• [Task directions]: Beginning with the first line, transcribe the entries below exactly through the line containing "[Reaction sequence 1]", inclusive.

•••••

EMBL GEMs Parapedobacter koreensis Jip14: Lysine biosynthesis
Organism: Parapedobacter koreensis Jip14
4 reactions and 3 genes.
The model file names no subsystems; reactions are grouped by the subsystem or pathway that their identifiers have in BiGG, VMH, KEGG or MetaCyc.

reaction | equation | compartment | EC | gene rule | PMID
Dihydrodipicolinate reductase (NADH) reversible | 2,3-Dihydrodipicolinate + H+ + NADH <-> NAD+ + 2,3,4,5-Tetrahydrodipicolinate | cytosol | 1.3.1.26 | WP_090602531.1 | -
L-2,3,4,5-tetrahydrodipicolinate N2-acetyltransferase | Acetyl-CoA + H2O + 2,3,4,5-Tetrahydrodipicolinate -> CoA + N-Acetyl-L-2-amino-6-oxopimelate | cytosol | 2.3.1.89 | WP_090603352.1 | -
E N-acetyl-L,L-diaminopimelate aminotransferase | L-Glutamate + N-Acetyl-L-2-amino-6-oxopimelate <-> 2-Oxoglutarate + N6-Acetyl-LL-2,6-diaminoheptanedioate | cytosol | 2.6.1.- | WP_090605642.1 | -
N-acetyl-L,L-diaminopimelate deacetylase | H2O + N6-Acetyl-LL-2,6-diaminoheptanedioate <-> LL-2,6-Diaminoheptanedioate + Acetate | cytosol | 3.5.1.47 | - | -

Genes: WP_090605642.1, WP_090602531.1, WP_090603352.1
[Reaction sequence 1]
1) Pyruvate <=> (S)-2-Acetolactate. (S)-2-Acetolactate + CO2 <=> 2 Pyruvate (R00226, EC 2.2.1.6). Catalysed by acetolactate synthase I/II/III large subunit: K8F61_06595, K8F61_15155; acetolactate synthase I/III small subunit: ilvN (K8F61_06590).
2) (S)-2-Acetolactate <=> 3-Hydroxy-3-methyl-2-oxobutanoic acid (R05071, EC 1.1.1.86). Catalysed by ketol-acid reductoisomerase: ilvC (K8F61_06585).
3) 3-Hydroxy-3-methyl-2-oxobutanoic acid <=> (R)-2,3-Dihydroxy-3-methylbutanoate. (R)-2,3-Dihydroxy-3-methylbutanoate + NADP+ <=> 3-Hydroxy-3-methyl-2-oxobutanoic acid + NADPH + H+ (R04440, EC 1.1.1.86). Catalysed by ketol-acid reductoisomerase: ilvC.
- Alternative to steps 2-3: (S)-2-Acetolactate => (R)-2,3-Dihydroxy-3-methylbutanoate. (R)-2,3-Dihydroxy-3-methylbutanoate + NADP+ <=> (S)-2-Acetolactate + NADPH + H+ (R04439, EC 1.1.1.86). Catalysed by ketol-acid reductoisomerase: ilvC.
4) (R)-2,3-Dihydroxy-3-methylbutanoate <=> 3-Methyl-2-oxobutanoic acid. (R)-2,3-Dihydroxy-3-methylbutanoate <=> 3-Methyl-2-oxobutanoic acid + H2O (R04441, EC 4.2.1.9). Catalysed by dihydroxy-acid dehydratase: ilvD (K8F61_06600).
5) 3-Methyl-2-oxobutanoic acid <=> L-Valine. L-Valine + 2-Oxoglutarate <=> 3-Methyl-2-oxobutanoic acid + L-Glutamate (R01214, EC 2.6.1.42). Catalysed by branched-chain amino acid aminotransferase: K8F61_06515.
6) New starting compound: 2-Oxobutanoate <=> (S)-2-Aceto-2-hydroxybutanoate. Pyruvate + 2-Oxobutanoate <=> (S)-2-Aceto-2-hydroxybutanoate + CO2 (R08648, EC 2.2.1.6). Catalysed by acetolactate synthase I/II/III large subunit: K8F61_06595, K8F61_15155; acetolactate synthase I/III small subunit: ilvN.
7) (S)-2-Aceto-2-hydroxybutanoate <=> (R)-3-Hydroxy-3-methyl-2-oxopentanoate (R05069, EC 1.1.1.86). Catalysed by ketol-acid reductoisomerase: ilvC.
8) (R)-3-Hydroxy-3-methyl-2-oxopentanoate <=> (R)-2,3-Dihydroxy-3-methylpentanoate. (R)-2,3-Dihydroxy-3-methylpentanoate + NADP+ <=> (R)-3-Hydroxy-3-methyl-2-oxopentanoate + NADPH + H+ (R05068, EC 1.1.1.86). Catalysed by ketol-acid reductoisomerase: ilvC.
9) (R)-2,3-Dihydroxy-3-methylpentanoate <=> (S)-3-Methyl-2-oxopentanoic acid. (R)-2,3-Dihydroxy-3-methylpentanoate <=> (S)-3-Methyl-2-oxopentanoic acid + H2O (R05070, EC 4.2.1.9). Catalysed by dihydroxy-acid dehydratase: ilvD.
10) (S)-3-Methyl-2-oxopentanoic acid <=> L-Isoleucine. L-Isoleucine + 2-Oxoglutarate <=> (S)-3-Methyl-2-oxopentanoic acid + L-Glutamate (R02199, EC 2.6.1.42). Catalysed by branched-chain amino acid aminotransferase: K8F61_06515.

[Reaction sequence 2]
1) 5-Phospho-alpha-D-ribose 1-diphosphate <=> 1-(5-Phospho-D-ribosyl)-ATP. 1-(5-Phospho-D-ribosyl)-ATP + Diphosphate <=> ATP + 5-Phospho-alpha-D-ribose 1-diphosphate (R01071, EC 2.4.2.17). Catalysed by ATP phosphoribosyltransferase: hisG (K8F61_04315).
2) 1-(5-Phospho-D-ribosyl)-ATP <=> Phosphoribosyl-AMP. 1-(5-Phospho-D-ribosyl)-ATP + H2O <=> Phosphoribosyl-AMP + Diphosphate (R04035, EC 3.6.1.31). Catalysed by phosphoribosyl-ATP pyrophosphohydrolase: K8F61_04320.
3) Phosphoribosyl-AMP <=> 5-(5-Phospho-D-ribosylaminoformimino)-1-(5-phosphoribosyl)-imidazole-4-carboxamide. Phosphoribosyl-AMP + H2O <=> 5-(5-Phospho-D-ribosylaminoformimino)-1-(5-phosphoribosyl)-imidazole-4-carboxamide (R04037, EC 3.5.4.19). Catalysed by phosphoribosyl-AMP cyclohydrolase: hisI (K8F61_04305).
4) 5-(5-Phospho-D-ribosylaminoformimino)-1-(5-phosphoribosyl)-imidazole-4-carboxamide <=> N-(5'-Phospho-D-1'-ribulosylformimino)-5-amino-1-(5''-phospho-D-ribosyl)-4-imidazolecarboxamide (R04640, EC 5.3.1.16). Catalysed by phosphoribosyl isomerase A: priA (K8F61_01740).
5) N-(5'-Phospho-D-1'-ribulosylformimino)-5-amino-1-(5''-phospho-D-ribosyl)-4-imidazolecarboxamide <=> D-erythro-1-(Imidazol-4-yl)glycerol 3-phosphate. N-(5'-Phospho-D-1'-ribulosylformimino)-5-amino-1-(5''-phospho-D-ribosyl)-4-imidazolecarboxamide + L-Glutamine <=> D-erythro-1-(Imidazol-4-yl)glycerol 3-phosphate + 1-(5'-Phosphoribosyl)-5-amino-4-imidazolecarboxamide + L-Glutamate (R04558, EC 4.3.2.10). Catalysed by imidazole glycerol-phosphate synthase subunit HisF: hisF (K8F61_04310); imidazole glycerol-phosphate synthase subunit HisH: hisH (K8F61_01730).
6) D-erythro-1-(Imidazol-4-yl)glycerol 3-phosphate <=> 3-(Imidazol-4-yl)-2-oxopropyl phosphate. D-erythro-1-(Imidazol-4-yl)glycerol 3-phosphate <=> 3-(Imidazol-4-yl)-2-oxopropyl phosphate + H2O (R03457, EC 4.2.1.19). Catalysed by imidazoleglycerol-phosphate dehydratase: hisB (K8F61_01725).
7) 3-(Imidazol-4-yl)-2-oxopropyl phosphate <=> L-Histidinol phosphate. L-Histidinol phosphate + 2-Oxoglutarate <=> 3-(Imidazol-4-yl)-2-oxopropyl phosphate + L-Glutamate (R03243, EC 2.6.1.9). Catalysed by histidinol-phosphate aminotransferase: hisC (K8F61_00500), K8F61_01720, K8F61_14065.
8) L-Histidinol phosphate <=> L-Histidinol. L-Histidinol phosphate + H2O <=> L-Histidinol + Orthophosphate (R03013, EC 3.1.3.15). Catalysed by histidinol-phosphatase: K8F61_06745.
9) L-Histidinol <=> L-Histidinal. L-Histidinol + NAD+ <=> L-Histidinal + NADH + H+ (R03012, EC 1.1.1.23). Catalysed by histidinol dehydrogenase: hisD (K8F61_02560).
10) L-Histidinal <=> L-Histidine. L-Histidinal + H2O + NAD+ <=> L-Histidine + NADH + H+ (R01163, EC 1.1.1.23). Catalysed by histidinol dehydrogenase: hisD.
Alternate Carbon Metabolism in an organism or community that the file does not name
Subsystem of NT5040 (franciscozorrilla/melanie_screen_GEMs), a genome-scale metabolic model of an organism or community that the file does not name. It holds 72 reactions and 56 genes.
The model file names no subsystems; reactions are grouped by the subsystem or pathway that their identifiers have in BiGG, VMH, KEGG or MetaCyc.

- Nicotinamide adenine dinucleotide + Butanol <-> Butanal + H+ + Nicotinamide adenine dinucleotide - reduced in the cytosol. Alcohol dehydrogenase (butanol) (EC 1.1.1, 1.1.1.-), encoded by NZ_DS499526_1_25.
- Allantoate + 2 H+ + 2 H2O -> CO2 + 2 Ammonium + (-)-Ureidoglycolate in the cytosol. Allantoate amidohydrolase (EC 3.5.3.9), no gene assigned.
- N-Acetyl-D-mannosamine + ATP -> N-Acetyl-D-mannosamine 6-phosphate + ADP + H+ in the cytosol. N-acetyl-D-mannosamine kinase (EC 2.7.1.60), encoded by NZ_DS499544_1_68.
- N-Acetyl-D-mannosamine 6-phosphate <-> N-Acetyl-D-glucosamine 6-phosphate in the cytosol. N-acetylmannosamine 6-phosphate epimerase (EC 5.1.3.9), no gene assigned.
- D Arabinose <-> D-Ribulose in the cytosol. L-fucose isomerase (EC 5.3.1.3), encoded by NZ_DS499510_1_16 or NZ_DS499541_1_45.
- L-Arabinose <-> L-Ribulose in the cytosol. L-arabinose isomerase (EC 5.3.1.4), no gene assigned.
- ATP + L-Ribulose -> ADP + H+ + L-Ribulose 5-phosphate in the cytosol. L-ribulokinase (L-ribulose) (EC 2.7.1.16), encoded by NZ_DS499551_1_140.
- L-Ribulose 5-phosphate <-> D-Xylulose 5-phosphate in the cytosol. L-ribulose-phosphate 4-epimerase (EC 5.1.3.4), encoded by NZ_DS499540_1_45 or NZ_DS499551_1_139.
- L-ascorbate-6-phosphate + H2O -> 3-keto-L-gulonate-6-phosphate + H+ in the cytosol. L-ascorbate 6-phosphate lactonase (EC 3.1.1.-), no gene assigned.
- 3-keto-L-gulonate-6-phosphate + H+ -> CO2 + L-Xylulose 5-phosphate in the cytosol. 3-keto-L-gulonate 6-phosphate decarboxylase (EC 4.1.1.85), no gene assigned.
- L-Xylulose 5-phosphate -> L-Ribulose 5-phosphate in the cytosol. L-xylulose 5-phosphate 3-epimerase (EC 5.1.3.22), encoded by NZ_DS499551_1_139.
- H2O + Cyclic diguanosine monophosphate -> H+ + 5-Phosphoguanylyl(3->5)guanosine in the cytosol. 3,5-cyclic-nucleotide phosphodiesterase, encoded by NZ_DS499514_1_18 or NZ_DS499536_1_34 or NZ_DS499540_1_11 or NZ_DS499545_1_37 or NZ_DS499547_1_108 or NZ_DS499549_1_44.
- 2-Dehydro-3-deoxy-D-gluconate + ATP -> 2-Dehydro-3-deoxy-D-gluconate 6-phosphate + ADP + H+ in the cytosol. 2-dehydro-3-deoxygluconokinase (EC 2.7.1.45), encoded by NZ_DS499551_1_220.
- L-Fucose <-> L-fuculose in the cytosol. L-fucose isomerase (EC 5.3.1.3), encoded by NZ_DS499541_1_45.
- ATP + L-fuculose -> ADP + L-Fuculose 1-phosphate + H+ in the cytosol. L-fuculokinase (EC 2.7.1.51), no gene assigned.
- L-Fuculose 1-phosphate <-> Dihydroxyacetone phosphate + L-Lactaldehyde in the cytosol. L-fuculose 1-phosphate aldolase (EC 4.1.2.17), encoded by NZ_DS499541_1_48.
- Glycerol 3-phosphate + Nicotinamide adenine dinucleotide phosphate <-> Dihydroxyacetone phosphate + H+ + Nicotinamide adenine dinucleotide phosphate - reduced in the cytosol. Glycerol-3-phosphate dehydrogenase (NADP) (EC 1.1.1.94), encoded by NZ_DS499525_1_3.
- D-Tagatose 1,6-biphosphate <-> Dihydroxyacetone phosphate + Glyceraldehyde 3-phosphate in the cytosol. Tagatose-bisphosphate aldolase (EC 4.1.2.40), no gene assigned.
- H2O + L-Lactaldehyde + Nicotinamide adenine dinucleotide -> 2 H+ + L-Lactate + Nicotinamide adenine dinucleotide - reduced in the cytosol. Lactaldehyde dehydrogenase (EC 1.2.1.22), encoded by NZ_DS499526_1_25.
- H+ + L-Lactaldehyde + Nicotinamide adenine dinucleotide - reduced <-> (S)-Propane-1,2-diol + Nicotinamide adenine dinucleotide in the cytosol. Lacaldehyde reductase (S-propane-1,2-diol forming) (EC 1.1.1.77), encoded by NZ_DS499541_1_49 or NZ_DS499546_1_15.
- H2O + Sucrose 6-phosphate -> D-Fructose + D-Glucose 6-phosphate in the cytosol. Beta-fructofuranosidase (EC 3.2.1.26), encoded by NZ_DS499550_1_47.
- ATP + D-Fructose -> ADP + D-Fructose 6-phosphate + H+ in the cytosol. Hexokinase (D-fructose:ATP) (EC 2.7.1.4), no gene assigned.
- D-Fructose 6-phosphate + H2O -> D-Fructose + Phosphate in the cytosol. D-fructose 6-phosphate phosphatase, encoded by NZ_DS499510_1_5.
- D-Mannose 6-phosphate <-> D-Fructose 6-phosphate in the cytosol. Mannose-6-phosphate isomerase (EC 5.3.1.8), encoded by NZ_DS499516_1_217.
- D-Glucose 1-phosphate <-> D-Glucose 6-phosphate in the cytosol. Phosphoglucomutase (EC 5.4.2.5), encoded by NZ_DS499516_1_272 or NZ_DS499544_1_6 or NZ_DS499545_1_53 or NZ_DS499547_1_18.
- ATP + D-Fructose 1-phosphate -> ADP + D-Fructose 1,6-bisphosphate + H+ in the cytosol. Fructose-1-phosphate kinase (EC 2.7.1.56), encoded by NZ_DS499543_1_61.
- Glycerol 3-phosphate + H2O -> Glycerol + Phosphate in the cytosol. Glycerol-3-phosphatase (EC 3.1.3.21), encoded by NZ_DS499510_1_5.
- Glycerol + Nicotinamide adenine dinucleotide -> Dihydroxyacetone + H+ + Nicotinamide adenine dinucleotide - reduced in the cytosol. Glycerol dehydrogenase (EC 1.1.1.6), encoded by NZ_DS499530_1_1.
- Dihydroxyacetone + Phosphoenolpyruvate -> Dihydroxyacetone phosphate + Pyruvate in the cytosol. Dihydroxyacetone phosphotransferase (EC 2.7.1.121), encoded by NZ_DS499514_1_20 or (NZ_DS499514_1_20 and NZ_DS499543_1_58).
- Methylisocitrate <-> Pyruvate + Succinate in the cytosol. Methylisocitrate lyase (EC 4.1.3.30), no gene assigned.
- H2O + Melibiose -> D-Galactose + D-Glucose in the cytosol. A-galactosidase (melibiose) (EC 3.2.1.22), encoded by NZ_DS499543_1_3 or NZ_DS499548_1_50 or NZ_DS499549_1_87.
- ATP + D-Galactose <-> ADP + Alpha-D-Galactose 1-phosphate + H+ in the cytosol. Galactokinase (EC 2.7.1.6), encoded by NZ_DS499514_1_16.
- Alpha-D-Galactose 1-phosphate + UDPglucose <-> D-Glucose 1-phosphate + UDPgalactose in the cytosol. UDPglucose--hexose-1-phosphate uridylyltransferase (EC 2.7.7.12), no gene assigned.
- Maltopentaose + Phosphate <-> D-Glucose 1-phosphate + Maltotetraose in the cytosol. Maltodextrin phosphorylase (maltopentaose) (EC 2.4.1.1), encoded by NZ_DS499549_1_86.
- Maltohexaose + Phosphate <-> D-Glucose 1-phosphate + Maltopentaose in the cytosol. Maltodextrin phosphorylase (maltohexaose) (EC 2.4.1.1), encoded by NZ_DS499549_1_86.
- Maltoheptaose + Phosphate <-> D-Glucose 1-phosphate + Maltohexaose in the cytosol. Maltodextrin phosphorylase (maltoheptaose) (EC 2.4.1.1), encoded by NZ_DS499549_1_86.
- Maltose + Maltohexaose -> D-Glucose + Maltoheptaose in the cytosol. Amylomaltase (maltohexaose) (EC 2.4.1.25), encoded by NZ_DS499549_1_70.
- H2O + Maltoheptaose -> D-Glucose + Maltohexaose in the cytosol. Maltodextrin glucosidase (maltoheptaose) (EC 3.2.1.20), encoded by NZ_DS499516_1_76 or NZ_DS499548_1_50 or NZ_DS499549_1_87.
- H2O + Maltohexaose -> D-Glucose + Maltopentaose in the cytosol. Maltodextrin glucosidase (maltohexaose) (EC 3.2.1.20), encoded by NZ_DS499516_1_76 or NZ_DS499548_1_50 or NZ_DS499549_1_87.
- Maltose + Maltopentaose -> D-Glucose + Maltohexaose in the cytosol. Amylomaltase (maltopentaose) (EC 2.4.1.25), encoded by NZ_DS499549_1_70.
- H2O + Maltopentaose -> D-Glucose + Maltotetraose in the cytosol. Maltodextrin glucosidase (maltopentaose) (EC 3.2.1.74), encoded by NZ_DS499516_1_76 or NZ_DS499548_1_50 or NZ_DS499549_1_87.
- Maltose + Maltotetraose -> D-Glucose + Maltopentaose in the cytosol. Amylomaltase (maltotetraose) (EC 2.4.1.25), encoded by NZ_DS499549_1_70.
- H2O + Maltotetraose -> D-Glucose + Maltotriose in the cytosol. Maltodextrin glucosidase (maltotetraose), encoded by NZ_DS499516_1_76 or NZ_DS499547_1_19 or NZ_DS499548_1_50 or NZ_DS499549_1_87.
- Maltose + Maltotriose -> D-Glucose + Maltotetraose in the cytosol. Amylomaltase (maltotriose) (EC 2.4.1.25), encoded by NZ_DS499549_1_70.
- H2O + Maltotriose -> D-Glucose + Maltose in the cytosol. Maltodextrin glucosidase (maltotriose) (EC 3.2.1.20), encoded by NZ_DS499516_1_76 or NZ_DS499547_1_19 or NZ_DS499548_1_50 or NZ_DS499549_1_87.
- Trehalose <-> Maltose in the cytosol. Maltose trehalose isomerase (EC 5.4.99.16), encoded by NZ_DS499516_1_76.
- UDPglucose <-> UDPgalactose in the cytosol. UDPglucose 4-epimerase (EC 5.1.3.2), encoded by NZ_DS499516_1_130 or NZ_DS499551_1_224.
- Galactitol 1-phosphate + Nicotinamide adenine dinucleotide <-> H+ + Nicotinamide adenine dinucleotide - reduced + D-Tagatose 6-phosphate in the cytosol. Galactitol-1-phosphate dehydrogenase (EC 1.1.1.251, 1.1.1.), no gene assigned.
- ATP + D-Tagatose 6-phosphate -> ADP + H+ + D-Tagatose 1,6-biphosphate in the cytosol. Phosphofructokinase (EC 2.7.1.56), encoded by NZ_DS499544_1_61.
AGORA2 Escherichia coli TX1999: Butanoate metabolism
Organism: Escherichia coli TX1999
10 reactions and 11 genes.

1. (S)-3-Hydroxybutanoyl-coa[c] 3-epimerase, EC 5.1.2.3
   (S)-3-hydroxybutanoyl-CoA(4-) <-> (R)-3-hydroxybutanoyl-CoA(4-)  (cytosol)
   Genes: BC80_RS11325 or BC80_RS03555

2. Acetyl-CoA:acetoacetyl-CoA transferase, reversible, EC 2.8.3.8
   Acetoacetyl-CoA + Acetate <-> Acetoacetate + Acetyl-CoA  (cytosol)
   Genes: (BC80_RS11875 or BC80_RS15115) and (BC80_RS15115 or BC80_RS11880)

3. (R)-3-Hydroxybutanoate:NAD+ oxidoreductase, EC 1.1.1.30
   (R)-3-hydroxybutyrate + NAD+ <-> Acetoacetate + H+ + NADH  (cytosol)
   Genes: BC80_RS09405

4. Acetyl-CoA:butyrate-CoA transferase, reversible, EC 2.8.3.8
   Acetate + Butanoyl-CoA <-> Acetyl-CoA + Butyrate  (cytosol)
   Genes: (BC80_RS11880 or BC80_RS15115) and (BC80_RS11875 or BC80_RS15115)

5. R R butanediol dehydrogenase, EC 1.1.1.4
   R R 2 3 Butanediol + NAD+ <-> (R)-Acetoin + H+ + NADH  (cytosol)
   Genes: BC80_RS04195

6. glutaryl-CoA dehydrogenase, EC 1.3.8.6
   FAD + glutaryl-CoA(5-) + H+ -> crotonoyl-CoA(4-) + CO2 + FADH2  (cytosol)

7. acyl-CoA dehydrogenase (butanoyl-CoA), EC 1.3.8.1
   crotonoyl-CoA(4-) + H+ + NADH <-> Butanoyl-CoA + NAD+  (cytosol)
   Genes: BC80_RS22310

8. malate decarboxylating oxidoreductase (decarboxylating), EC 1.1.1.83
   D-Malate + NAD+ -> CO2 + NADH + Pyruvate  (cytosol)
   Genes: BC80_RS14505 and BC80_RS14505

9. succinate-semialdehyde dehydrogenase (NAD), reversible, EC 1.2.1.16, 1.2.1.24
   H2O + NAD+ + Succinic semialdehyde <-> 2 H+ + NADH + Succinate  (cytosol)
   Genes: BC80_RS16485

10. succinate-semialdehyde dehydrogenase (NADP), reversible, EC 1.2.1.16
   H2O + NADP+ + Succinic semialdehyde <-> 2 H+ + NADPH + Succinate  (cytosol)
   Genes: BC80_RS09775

•••••

• [Output of the exercise]:
EMBL GEMs Parapedobacter koreensis Jip14: Lysine biosynthesis
Organism: Parapedobacter koreensis Jip14
4 reactions and 3 genes.
The model file names no subsystems; reactions are grouped by the subsystem or pathway that their identifiers have in BiGG, VMH, KEGG or MetaCyc.

reaction | equation | compartment | EC | gene rule | PMID
Dihydrodipicolinate reductase (NADH) reversible | 2,3-Dihydrodipicolinate + H+ + NADH <-> NAD+ + 2,3,4,5-Tetrahydrodipicolinate | cytosol | 1.3.1.26 | WP_090602531.1 | -
L-2,3,4,5-tetrahydrodipicolinate N2-acetyltransferase | Acetyl-CoA + H2O + 2,3,4,5-Tetrahydrodipicolinate -> CoA + N-Acetyl-L-2-amino-6-oxopimelate | cytosol | 2.3.1.89 | WP_090603352.1 | -
E N-acetyl-L,L-diaminopimelate aminotransferase | L-Glutamate + N-Acetyl-L-2-amino-6-oxopimelate <-> 2-Oxoglutarate + N6-Acetyl-LL-2,6-diaminoheptanedioate | cytosol | 2.6.1.- | WP_090605642.1 | -
N-acetyl-L,L-diaminopimelate deacetylase | H2O + N6-Acetyl-LL-2,6-diaminoheptanedioate <-> LL-2,6-Diaminoheptanedioate + Acetate | cytosol | 3.5.1.47 | - | -

Genes: WP_090605642.1, WP_090602531.1, WP_090603352.1
[Reaction sequence 1]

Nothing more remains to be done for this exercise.